Rep. Massie: Scientists Researching a ‘Transgenic Edible Vaccine’ Using Plants

Originally published October 1, 2023 1:10 pm PDT

“Ideally, a single plant could produce enough mRNA to vaccinate a single person,” said an associate professor at the University of California, Riverside.

QUICK FACTS:
  • Representative Thomas Massie (R-KY) appeared before the Committee of the Whole House to discuss his amendment to H.R. 4368, the Agriculture, Rural Development, Food and Drug Administration, and Related Agencies Appropriations Act.
  • Massie’s amendment would prohibit funding “related to any transgenic edible vaccine” for fiscal year 2024.

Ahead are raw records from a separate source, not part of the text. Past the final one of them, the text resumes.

Mammary carcinoma
Organism: Homo sapiens
Source: UniProt tissue, tissue

Members (3):
- CYP4Z2P, NBPF12, PTPRK
Schematic diagram illustrating the role of TTPAL in inhibiting breast cancer progression
TTPAL inhibits the progression of breast cancer and reprograms tumor-associated macrophages by inhibiting JAK2/STAT3 signaling pathway. Lingfang Du, et al. Breast Cancer Res. 2026 Apr 5;28(NA). PMC13188368, F7

Schematic diagram illustrating the role of TTPAL in inhibiting breast cancer progression. TTPAL inhibits breast cancer progression via suppressing JAK2/STAT3 pathway and reducing M2 polarization of TAMs

Text mining of the figure suggests these Homo sapiens genes: TTPAL, JAK2, STAT3
peptide chain release factor 1 (prfA, PA4665); also called rf1

Organism: Pseudomonas aeruginosa PAO1
Location: Cytoplasmic
General function: translational termination
Specific function: translation release factor activity

Gene Ontology
Component: cytoplasm
Function: translation release factor activity
Process: translational termination
# Medroxyprogesterone acetate
KEGG compound C08150
Also called: 6-alpha-Methyl-17-alpha-acetoxyprogesterone; 6-alpha-Methyl-17-alpha-hydroxyprogesterone acetate

## Properties
  Formula: C24H34O4
  Exact mass: 386.2457
  Mol weight: 386.52

## Pathways
  Chemical carcinogenesis - receptor activation (map05207)

## Networks
  ERK signaling (cancer) (nt06210)
  PI3K signaling (cancer) (nt06214)
  Nuclear receptor signaling (cancer) (nt06227)

## Comment
  Same as: D00951

## Cross-references
  CAS: 71-58-9
  PubChem: 10350
  ChEBI: 6716
  J-GLOBAL: J5.247G
C2a,C3b,C4b,C5b convertase

Organism: Homo sapiens

Reactions it takes part in:
Complement C5b + C2a,C3b,C4b Convertase => C2a,C3b,C4b,C5b convertase
C2a,C3b,C4b,C5b convertase + Complement component C6 => [C2a,C3b,C4b,C5b convertase:Complement component C6]
[C2a,C3b,C4b,C5b convertase:Complement component C6] + Complement component C8  => C2a,C3b,C4b Convertase + C5,C6,C7 convertase
[C2a,C3b,C4b,C5b convertase:Complement component C6] + Complement component C7 => C5,C6,C7 convertase + C2a,C3b,C4b Convertase

Subunits:
Complement C2 (C2, UniProt P06681), EC 3.4.21.43. Component C2 which is part of the classical pathway of the complement system is cleaved by activated factor C1 into two fragments: C2b and C2a. C2a, a serine protease, then combines with complement factor C4b to generate the C3 or C5 convertase.
Complement C3 (C3, UniProt P01024). C3 plays a central role in the activation of the complement system. Its processing by C3 convertase is the central reaction in both classical and alternative complement pathways. After activation C3b can bind covalently, via its reactive thioester, to cell surface carbohydrates or immune aggregates.
Complement C4-B (C4B, UniProt P0C0L5). Non-enzymatic component of the C3 and C5 convertases and thus essential for the propagation of the classical complement pathway. Covalently binds to immunoglobulins and immune complexes and enhances the solubilization of immune aggregates and the clearance of IC through CR1 on erythrocytes. C4A isotype is responsible for effective binding to form amide bonds with immune aggregates or protein antigens, while C4B isotype catalyzes the transacylation of the thioester carbonyl group to form ester bonds with carbohydrate antigens.
Complement C5b (C5, UniProt P01031). Activation of C5 by a C5 convertase initiates the spontaneous assembly of the late complement components, C5-C9, into the membrane attack complex. C5b has a transient binding site for C6. The C5b-C6 complex is the foundation upon which the lytic complex is assembled.
Reaction: S-adenosyl-L-methionine:xanthotoxol O-methyltransferase
KEGG reaction R02982

Equation:
S-Adenosyl-L-methionine + Xanthotoxol <=> S-Adenosyl-L-homocysteine + Xanthotoxin

Compounds:
S-Adenosyl-L-methionine (C00019, C15H22N6O5S)
S-Adenosyl-L-homocysteine (C00021, C14H20N6O5S)
Xanthotoxol (C00841, C11H6O4)
Xanthotoxin (C01864, C12H8O4)

Substrate-product pairs:
S-Adenosyl-L-methionine / S-Adenosyl-L-homocysteine (RC00003)
Xanthotoxol / Xanthotoxin (RC00392)

Pathways:
Biosynthesis of various plant secondary metabolites (map00999)
Biosynthesis of secondary metabolites (map01110)

Enzymes:
8-hydroxyfuranocoumarin 8-O-methyltransferase (EC 2.1.1.70)

Cross-references:
RHEA: 17904 21247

  • Transgenic edible vaccine research is currently underway at the University of California, Riverside, as a means of implementing mRNA into plants, such as lettuce and spinach.

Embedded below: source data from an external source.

Zhou, B.; Deng, Y.S.; Kong, F.Y.; Li, B.; Meng, Q.W. Overexpression of a tomato carotenoid epsilon-hydroxylase gene alleviates sensitivity to chilling stress in transgenic tobacco (2013), Plant Physiol. Biochem., 70, 235-245.
Organisms: Solanum lycopersicum
Protein: mRNA; cv. Zhongshu 4, gene LUT1
Natural substrates and products: zeinoxanthin + [reduced NADPH-hemoprotein reductase] + O2 -> lutein + [oxidized NADPH-hemoprotein reductase] + H2O
Function: metabolism (the enzyme is involved in the biosynthetic pathway of lutein in plants, overview); physiological function (the overexpression of gene LeLUT1 has a key function in alleviating photoinhibition and photooxidation, and decreases the sensitivity of photosynthesis to chilling stress)
Expression: down-regulated (expression of LeLUT1 is downregulated by various abiotic stresses in tomato)
Localisation: chloroplast
Source tissue: leaf (expression of LeLUT1 is the highest in the leaves in tomato); expression pattern in various tomato organs, quantitative expression analysis, overview
Variants: construction of transgenic Nicotiana tabacum plants overexpressing LeLUT1, the transgenic plants have a higher lutein content, which is decreased in cold condition. Under chilling stress, the non-photochemical quenching values are higher in the transgenic plants than in the wild-type plants. Compared with the wild-type plants, the transgenic plants show lower levels of hydrogen peroxide, superoxide radical, relative electrical conductivity, and malondialdehyde content, and relatively higher values of maximal photochemical efficiency of photosystem II, oxidizable P700 of PSI, and net photosynthetic rate. The transgenic seedlings are less suppressed in growth and lose less cotyledon chlorophyll than the wild-type seedlings
Cloning: gene LeLUT1, DNA and amino acid sequence determination and analysis, quantitative RT-PCR expression analysis, expression of gene LeLUT1-GFP fusion protein in chloroplasts of Arabidopsis thaliana mesophyll protoplasts, quantitative real-time PCR expression analysis
Names used: carotenoid epsilon-hydroxylase; carotenoid epsilon-ring hydroxylase

Ma, G.; Zhang, L.; Yungyuen, W.; Tsukamoto, I.; Iijima, N.; Oikawa, M.; Yamawaki, K.; Yahata, M.; Kato, M. Expression and functional analysis of Citrus carotene hydroxylases unravelling the xanthophyll biosynthesis in citrus fruits (2016), BMC Plant Biol., 16, 148 .
Organisms: Citrus unshiu
Protein: A0A1L7NT18
Natural substrates and products: zeinoxanthin + [reduced NADPH-hemoprotein reductase] + O2 -> lutein + [oxidized NADPH-hemoprotein reductase] + H2O
Substrates and products: zeinoxanthin + [reduced NADPH-hemoprotein reductase] + O2 -> lutein + [oxidized NADPH-hemoprotein reductase] + H2O (recombinant enzyme)
Cofactors: cytochrome P450; heme
Function: metabolism (the enzyme is involved in the carotenoid biosynthesis pathway); physiological function (of the four citrus carotene hydroxylases presented in four distinct clusters, CitCYP97C is the one responsible for epsilon-ring hydroxylation in Citrus unshiu, while CitCYP97A and CitCYP97B hydroxylate the alpha- and beta-rings of alpha-carotene, respectively, roles of four carotene hydroxylase genes (CitHYb, CitCYP97A, CitCYP97B, and CitCYP97C) in regulating xanthophylls biosynthesis. Zeaxanthin increases significantly during the ripening process in Citrus fruits, contents of alpha-carotene and lutein increase gradually in the juice sacs during the ripening process, the content of beta-cryptoxanthin, the major carotenoid in Satsuma mandarin, increases significantly during the ripening process in December, overview)
Localisation: chloroplast (as most carotenoids are synthesized and stored in plastids, the location of CitCYP97C, together with the other enzymes involved, i.e. CitHYb, CitCYP97A, and CitCYP97B, within plastid allows them to catalyze the reaction of carotene hydroxylation)
Source tissue: fruit (in flavedo and juice sacs, expression of CitCYP97C increases with two peaks in September and November, respectively); lutein content in the juice sacs during the ripening process is high during November and December, and in the flavedo it is highest in August, while lowest in December, overview
Subunits: x * 61600, about, sequence calculation of CitCYP97C
Cloning: gene CitCYP97C, DNA and amino acid sequence determination and analysis, sequence comparisons, phylogenetic analysis. When CitHYb and CitCYP97C are coexpressed in Escherichia coli strain BL21(DE3) the monohydroxylated zeinoxanthin, which is produced by CitHYb, is further converted to lutein by CitCYP97C, when CitCYP97A and CitCYP97C are coexpressed or CitCYP97B and CitCYP97C are coexpressed, no hydroxylated carotene is detected in the alpha-carotene- and beta-carotene-accumulating Escherichia coli strain BL21(DE3) cells
Purification: partially, isolation of CitCYP79C from fruits
Names used: CitCYP97C
Relations of Homo sapiens TRAF3IP2 in Comparative Toxicogenomics Database, through Pathway Commons
This database curates links between chemicals and genes. Its gene-to-gene pairs are inferred by rule, often only because both genes are linked to the same chemical, so the cited papers may not show a direct effect.

TRAF3IP2 has its expression controlled by ESR2 [PMID 19059307]; NOG [PMID 27188386]; PPARA [PMID 19710929]; PPARG [PMID 16197558].
TRAF3IP2 is affected by (-)-epigallocatechin 3-gallate [PMID 22079256]; 5-aza-2'-deoxycytidine [PMID 23300844]; Arsenic Trioxide [PMID 15761015]; CGP 52608 [PMID 28238834]; S-(1,2-dichlorovinyl)-L-cysteine [PMID 35811015]; acrolein [PMID 32699268]; aflatoxin B1 [PMID 27153756]; all-trans-retinoic acid [PMID 33167477]; alpha-pinene [PMID 32699268]; benzo[a]pyrene [PMID 27901495]; ciglitazone [PMID 16197558]; cisplatin [PMID 21858171, 23300844, 27392435]; copper(II) sulfate [PMID 19549813]; cyclosporin A [PMID 25562108]; dorsomorphin [PMID 27188386]; lead(0) [PMID 19921347]; lipopolysaccharide [PMID 25613284, 31059760, 35811015]; menadione [PMID 20044591]; ozone [PMID 32699268]; paracetamol [PMID 21420995, 33387578]; pirinixic acid [PMID 19710929]; piroxicam [PMID 21858171]; potassium chromate [PMID 22079256]; raloxifene hydrochloride [PMID 19059307]; silicon dioxide [PMID 23806026].
TRAF3IP2 is affected by sunitinib [PMID 31533062]; tamoxifen [PMID 19059307]; valproic acid [PMID 23179753, 24383497, 26272509, 27188386, 29154799]; volatile organic compound [PMID 32699268].
TRAF3IP2 is in a complex with RORA.
Organism: Pseudomonas aeruginosa PAO1
Location: Unknown
General function: proteolysis
Specific function: metalloendopeptidase activity, metallopeptidase activity

Gene Ontology
Component: membrane
Function: metalloendopeptidase activity; metallopeptidase activity
Process: proteolysis

Protein: hypothetical protein (PA4632)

  • “I don’t think the American people should be funding this,” Massie said.
  • Massie cautioned against the research, relaying an incident where vaccine-modified corn meant for pigs contaminated other products.
  • “A biotech company was experimenting, growing, in corn, a vaccine to keep pigs from getting diarrhea,” Massie shared, describing that the corn “co-mingled with soybeans” and contaminated hundreds of bushels of soybeans, which were then “co-mingled with 500,000 bushels of soybeans.”
  • While the hundreds of thousands of bushels were recalled, Massie warned against the mere risk of contamination, asking, “Do we want humans eating vaccines that were grown in corn meant to stop pigs from getting diarrhea? I don’t think we want that to happen.”
  • “I think it’s dangerous to play God with our food,” the representative said. “I think we need a safe food supply.”
  • The U.S. House of Representatives passed the amendment.
STUDY FROM UC RIVERSIDE:
  • Massie’s concern for transgenic edible vaccines arose after learning about a 2021 study from UC Riverside (UCR).
  • The university received a $500,000 grant from the National Science Foundation to assess whether DNA containing the mRNA vaccine can be integrated into a plant cell and replicated.
  • “We are testing this approach with spinach and lettuce and have long-term goals of people growing it in their own gardens,” said UCR’s Department of Botany and Plant Sciences associate professor Juan Pablo Giraldo. “Farmers could also eventually grow entire fields of it.”
  • Giraldo added, “One of the reasons I started working in nanotechnology was so I could apply it to plants and create new technology solutions. Not just for food, but for high-value products as well, like pharmaceuticals.”
  • The study focuses on plants’ chloroplasts, structures that convert sunlight into energy.
  • Previous studies have concluded that chloroplasts can express genes that are not naturally occurring within the plant, opening the possibility for mRNA molecules to influence the plant’s cells.
BACKGROUND:
  • American Faith reported that a Missouri bill requiring the disclosure of products with vaccine ingredients and potential gene therapies failed to pass in the state legislature.
  • According to the bill, a product that has the possibility of acting as a gene therapy or could introduce genetic material to the consumer was to be labeled with the phrase, “Potential Gene Therapy Product.”
  • The bill also required organizations behind items potentially infecting an individual with a disease or exposing them to genetically modified materials to disclose information about the product.